┌──
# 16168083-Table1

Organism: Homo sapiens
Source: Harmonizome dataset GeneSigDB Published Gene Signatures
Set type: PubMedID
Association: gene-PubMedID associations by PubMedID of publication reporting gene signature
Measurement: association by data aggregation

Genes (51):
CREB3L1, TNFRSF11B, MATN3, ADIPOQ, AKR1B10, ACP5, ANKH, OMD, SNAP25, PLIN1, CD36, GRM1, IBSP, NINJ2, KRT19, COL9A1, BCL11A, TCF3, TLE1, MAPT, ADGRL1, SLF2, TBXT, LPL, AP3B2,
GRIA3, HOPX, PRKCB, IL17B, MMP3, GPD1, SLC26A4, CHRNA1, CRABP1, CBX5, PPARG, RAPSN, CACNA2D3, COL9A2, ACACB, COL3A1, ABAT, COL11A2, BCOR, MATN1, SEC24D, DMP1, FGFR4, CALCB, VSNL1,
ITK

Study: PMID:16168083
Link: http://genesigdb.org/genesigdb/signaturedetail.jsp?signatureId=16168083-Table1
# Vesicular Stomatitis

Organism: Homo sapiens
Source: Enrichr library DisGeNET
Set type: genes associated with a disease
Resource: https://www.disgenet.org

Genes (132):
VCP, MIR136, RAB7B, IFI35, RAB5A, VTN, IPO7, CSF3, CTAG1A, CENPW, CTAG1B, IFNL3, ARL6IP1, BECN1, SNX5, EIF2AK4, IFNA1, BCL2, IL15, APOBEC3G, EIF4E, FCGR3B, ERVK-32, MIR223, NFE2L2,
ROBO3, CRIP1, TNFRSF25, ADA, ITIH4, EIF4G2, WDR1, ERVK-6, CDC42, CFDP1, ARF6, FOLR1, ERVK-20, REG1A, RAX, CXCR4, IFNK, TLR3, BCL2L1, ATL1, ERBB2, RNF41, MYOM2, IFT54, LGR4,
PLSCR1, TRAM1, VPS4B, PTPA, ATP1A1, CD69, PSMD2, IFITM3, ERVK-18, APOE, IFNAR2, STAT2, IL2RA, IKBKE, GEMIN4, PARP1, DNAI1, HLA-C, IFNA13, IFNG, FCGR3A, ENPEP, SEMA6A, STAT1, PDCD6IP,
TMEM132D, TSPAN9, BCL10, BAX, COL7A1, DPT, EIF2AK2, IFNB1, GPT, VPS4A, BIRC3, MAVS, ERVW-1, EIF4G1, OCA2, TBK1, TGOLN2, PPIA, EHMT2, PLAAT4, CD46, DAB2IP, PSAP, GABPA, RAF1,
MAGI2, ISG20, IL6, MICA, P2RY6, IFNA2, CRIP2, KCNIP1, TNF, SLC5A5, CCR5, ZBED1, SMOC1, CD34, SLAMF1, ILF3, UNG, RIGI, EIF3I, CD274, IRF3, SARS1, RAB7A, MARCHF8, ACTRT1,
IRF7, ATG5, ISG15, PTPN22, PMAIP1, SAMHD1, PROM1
└──
┌──
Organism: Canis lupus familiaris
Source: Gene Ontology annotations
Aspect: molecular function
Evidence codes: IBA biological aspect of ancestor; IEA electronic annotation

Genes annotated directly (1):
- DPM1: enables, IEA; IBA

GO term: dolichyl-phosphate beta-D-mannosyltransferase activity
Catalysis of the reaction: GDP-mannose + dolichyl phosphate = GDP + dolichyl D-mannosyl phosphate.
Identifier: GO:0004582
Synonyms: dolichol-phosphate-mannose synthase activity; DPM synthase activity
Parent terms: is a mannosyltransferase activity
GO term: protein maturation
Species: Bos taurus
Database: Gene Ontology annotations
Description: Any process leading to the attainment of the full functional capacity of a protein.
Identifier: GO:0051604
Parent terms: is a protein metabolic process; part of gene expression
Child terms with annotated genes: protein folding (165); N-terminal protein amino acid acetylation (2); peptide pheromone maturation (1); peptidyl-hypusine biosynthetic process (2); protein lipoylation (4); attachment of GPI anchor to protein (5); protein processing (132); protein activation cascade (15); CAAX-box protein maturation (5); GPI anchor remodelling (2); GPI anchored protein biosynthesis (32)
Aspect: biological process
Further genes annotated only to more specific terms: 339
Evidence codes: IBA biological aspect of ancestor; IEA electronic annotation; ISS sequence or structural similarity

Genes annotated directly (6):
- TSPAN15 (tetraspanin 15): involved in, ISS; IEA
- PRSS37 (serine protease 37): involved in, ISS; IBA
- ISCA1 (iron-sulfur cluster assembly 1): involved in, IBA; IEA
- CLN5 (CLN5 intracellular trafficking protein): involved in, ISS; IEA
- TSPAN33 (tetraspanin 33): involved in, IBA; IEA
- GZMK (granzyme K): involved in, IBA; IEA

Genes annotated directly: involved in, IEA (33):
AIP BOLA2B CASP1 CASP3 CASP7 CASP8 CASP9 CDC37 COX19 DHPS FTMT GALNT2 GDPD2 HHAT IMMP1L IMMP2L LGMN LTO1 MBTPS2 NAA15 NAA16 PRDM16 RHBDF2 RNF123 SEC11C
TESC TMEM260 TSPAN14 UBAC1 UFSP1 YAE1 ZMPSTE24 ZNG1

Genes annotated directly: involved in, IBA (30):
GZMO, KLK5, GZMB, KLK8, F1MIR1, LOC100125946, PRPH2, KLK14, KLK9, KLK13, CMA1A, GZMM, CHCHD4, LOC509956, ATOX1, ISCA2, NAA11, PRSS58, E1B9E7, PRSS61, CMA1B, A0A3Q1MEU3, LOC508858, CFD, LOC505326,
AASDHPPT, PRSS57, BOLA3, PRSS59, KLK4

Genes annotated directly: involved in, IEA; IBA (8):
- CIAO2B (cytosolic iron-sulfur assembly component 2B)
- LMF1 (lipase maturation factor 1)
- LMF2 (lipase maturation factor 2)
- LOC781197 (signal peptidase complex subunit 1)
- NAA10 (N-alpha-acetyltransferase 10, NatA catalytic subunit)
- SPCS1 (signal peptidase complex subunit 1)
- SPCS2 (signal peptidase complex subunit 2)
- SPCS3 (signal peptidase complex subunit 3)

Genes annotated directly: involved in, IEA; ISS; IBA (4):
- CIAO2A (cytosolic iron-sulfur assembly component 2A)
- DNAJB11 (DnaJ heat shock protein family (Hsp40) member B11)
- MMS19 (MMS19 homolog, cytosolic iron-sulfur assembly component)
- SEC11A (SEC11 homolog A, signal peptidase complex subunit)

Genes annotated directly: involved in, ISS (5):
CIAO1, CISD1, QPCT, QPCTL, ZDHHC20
└──
YOUR TASK. Repeat the entries above verbatim, but only from the line that has "- LMF2 (lipase maturation factor 2)" down to the line that has "CIAO1, CISD1, QPCT, QPCTL, ZDHHC20", inclusive.

RESPONSE.
- LMF2 (lipase maturation factor 2)
- LOC781197 (signal peptidase complex subunit 1)
- NAA10 (N-alpha-acetyltransferase 10, NatA catalytic subunit)
- SPCS1 (signal peptidase complex subunit 1)
- SPCS2 (signal peptidase complex subunit 2)
- SPCS3 (signal peptidase complex subunit 3)

Genes annotated directly: involved in, IEA; ISS; IBA (4):
- CIAO2A (cytosolic iron-sulfur assembly component 2A)
- DNAJB11 (DnaJ heat shock protein family (Hsp40) member B11)
- MMS19 (MMS19 homolog, cytosolic iron-sulfur assembly component)
- SEC11A (SEC11 homolog A, signal peptidase complex subunit)

Genes annotated directly: involved in, ISS (5):
CIAO1, CISD1, QPCT, QPCTL, ZDHHC20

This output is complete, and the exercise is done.